Wang Zhijie, Zhang Fengrui, Yue Lupeng, Hu Li, Li Xiaoli, Xu Bo, Liang Zhenhu
Institute of Electrical Engineering, Yanshan University, Qinhuangdao 066004, People's Republic of China.
Key Laboratory of Intelligent Rehabilitation and Neuromodulation, Hebei Province, Qinhuangdao 066004, People's Republic of China.
J Neural Eng. 2022 May 12;19(3). doi: 10.1088/1741-2552/ac6a7b.
The investigation of neurophysiologic mechanisms of anesthetic drug-induced loss of consciousness (LOC) by using the entropy, complexity, and information integration theories at the mesoscopic level has been a hot topic in recent years. However, systematic research is still lacking.We analyzed electrocorticography (ECoG) data recorded from nine rats during isoflurane-induced unconsciousness. To characterize the complexity and connectivity changes, we investigated ECoG power, symbolic dynamic-based entropy (i.e. permutation entropy (PE)), complexity (i.e. permutation Lempel-Ziv complexity (PLZC)), information integration (i.e. permutation cross mutual information (PCMI)), and PCMI-based cortical brain networks in the frontal, parietal, and occipital cortical regions.Firstly, LOC was accompanied by a raised power in the ECoG beta (12-30 Hz) but a decreased power in the high gamma (55-95 Hz) frequency band in all three brain regions. Secondly, PE and PLZC showed similar change trends in the lower frequency band (0.1-45 Hz), declining after LOC (< 0.05) and increasing after recovery of consciousness (< 0.001). Thirdly, intra-frontal and inter-frontal-parietal PCMI declined after LOC, in both lower (0.1-45 Hz) and higher frequency bands (55-95 Hz) (< 0.001). Finally, the local network parameters of the nodal clustering coefficient and nodal efficiency in the frontal region decreased after LOC, in both the lower and higher frequency bands (< 0.05). Moreover, global network parameters of the normalized average clustering coefficient and small world index increased slightly after LOC in the lower frequency band. However, this increase was not statistically significant.. The PE, PLZC, PCMI and PCMI-based brain networks are effective metrics for qualifying the effects of isoflurane.

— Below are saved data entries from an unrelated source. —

2. Murein D,D-endopeptidase (murein3px4p) (periplasm) (MDDEP2pp)
   H2O + Two disacharide linked murein units, tripeptide crosslinked tetrapeptide (A2pm->D-ala) (middle of chain) → Two linked disacharide tetrapeptide and tripeptide murein units (uncrosslinked, middle of chain)  (periplasm)
   Genes: WP_014169773.1 or WP_014170636.1 or WP_014170890.1 or WP_014170930.1 or WP_014171044.1 or WP_020885249.1 or WP_025202924.1

3. Murein lytic transglycosylase (murein4p3p) (periplasm) (MLTGY2pp)
   Two linked disacharide tetrapeptide and tripeptide murein units (uncrosslinked, middle of chain) → N-Acetyl-D-glucosamine(anhydrous)N-Acetylmuramyl-tripeptide + N-Acetyl-D-glucosamine(anhydrous)N-Acetylmuramyl-tetrapeptide  (periplasm)
   Genes: WP_014168738.1 or WP_014169578.1 or WP_014170571.1 or WP_020884847.1 or WP_025203253.1 or WP_025203388.1 or WP_079231428.1 or WP_079231713.1 or WP_079231771.1

4. N-Acetyl-D-glucosamine(anhydrous)N-Acetylmuramyl-tripeptide amidase (periplasm) (AGM3PApp)
   N-Acetyl-D-glucosamine(anhydrous)N-Acetylmuramyl-tripeptide + H2O → L-alanine-D-glutamate-meso-2,6-diaminoheptanedioate + N-Acetyl-D-glucosamine(anhydrous)N-Acetylmuramic acid  (periplasm)
   Genes: WP_014171098.1 or WP_020883787.1 or WP_063214273.1 or WP_079231237.1

5. Tripeptide (LalaDgluMdap) transport via ABC system (periplasm) (3PEPTabcpp)
   L-alanine-D-glutamate-meso-2,6-diaminoheptanedioate [periplasm] + ATP [cytosol] + H2O [cytosol] → L-alanine-D-glutamate-meso-2,6-diaminoheptanedioate [cytosol] + ADP [cytosol] + H+ [cytosol] + Phosphate [cytosol]
   Genes: (WP_014170933.1 and WP_014170934.1 and WP_032680583.1 and WP_040018007.1) or (WP_014170320.1 and WP_014170444.1 and WP_014170445.1 and WP_014170446.1 and WP_014170447.1) or (WP_014170444.1 and WP_014170445.1 and WP_014170446.1 and WP_014170447.1 and WP_020882381.1)

6. L-alanyl-gamma-D-glutamyl-meso-diaminopimelate hydrolase (LADGMDH)
   L-alanine-D-glutamate-meso-2,6-diaminoheptanedioate + H2O → Meso-2,6-Diaminoheptanedioate + L-alanine-D-glutamate  (cytosol)
   Genes: WP_020882474.1

7. L-alanyl-gamma-glutamate epimerase (ALAGLUE), EC 5.1.1.20
   L-alanine-D-glutamate ⇌ L-alanine-L-glutamate  (cytosol)
   Genes: WP_032678269.1

8. L-alanyl-gamma-L-glutamate peptidase (LALGP), EC 3.4.13.18
   L-alanine-L-glutamate + H2O → L-Alanine + L-Glutamate  (cytosol)
   Genes: WP_025205094.1 or WP_079231787.1

9. UDP-N-acetylmuramate:L-alanyl-gamma-D-glutamyl-meso-diaminopimelate ligase (UM3PL)
   L-alanine-D-glutamate-meso-2,6-diaminoheptanedioate + ATP + UDP-N-acetylmuramate → ADP + H+ + Phosphate + UDP-N-acetylmuramoyl-L-alanyl-D-gamma-glutamyl-meso-2,6-diaminopimelate  (cytosol)
   Genes: WP_014168372.1

10. GlcNAc-anhMurNAc transport in via proton symport (periplasm) (AGMt2pp)
   N-Acetyl-D-glucosamine(anhydrous)N-Acetylmuramic acid [periplasm] + H+ [periplasm] → N-Acetyl-D-glucosamine(anhydrous)N-Acetylmuramic acid [cytosol] + H+ [cytosol]
   Genes: WP_049022575.1

11. N-Acetyl-D-glucosamine(anhydrous)N-Acetylmuramyl beta -1,4-N-acetylglucosaminidase (AGMH)
   N-Acetyl-D-glucosamine(anhydrous)N-Acetylmuramic acid + H2O → N-Acetyl-D-glucosamine + 1,6-anhydrous-N-Acetylmuramate  (cytosol)
   Genes: WP_020884661.1

12. N-acetylglucosamine kinase (ACGAMK), EC 2.7.1.59
   N-Acetyl-D-glucosamine + ATP → N-Acetyl-D-glucosamine 6-phosphate + ADP + H+  (cytosol)
   Genes: WP_032681243.1
One subsystem of AGORA2 Pseudomonas stutzeri NF13, a genome-scale metabolic model of Pseudomonas stutzeri NF13, version 2.01: 10 reactions and 15 genes.
Reactions are grouped by the subsystem they have in other AGORA2 strains.

1. Erythrose 4-phosphate dehydrogenase, EC 1.2.1.72
   D-Erythrose 4-phosphate + H2O + NAD+ <-> 4-Phospho-D-erythronate + 2 H+ + NADH  (cytoplasm)
   Genes: 1212548.4.154.peg or 1212548.4.1837.peg

2. Erythronate 4-phosphate (4per) dehydrogenase, EC 1.1.1.290
   4-Phospho-D-erythronate + NAD+ <-> H+ + NADH + 2-Oxo-3-hydroxy-4-phosphobutanoate  (cytoplasm)
   Genes: 1212548.4.1148_4.peg or 1212548.4.2594_3.peg or 1212548.4.2682_4.peg or 1212548.4.3409_4.peg or 1212548.4.3533_4.peg

3. O-Phospho-4-hydroxy-L-threonine:2-oxoglutarate aminotransferase, EC 2.6.1.52
   L-glutamate + 2-Oxo-3-hydroxy-4-phosphobutanoate <-> 2-Oxoglutarate + O-Phospho-4-hydroxy-L-threonine  (cytoplasm)
   Genes: 1212548.4.1807.peg or 1212548.4.3250.peg

4. 4-Hydroxy-L-threonine synthase, EC 4.2.3.1
   H2O + O-Phospho-4-hydroxy-L-threonine -> 4-Hydroxy-L-threonine + phosphate  (cytoplasm)
   Genes: B381_RS07890 or B381_RS19610

5. NAD-dependent threonine 4-phosphate dehydrogenase, EC 1.1.1.262
   NAD+ + O-Phospho-4-hydroxy-L-threonine <-> 2-Amino-3-oxo-4-phosphonooxybutyrate + H+ + NADH  (cytoplasm)
   Genes: 1212548.4.2308_6.peg

6. pyridoxine 5-phosphate synthase, EC 2.6.99.2
   3-Amino-2-oxopropyl phosphate + 1-deoxy-D-xylulose 5-phosphate -> 2 H2O + H+ + Pyridoxine 5-phosphate + phosphate  (cytoplasm)
   Genes: 1212548.4.3142.peg

7. Pyridoxine 5-Phosphate Oxidase, EC 1.4.3.5
   O2 + Pyridoxine 5-phosphate -> Hydrogen peroxide + Pyridoxal 5-phosphate  (cytoplasm)
   Genes: 1212548.4.1215.peg

8. pyridoxine 5-phosphate oxidase (anaerboic, EC 1.4.3.5
   NAD+ + Pyridoxine 5-phosphate -> H+ + NADH + Pyridoxal 5-phosphate  (cytoplasm)

9. Pyridoxine biosynthesis glutamine amidotransferase, EC 2.4.2.-
   Glyceraldehyde 3-phosphate + L-glutamine + D-ribulose 5-phosphate(2-) -> L-glutamate + 3 H2O + H+ + phosphate + Pyridoxal 5-phosphate  (cytoplasm)

10. Pyridoxamine 5-Phosphate Oxidase, EC 1.4.3.5
   H2O + O2 + Pyridoxamine 5-phosphate -> Hydrogen peroxide + Ammonium + Pyridoxal 5-phosphate  (cytoplasm)
   Genes: B381_RS06290

Genes: B381_RS07890, B381_RS19610, 1212548.4.154.peg, 1212548.4.1837.peg, 1212548.4.1807.peg, 1212548.4.3250.peg, 1212548.4.1215.peg, 1212548.4.3142.peg, 1212548.4.1148_4.peg, 1212548.4.2594_3.peg, 1212548.4.2682_4.peg, 1212548.4.3409_4.peg, 1212548.4.3533_4.peg, 1212548.4.2308_6.peg, B381_RS06290

Subsystem: Vitamin B6 metabolism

近年来,运用介观层面的熵、复杂性和信息整合理论来研究麻醉药物诱导意识丧失(LOC)的神经生理机制一直是热门话题。然而,系统性研究仍然匮乏。我们分析了九只大鼠在异氟烷诱导昏迷期间记录的皮质脑电图(ECoG)数据。为了表征复杂性和连通性变化,我们研究了ECoG功率、基于符号动力学的熵(即排列熵(PE))、复杂性(即排列莱姆尔 - 齐夫复杂性(PLZC))、信息整合(即排列交叉互信息(PCMI))以及额叶、顶叶和枕叶皮质区域基于PCMI的皮质脑网络。首先,在所有三个脑区中,LOC伴随着ECoGβ频段(12 - 30Hz)功率升高,但高γ频段(55 - 95Hz)功率降低。其次,PE和PLZC在较低频段(0.1 - 45Hz)呈现相似的变化趋势,LOC后下降(<0.05),意识恢复后上升(<0.001)。第三,额叶内以及额叶 - 顶叶间的PCMI在LOC后下降,在低频段(0.1 - 45Hz)和高频段(55 - 95Hz)均如此(<0.001)。最后,额叶区域节点聚类系数和节点效率的局部网络参数在LOC后下降,在低频段和高频段均如此(<0.05)。此外,低频段LOC后归一化平均聚类系数和小世界指数的全局网络参数略有增加。然而,这种增加无统计学意义。PE、PLZC、PCMI以及基于PCMI的脑网络是用于量化异氟烷作用的有效指标。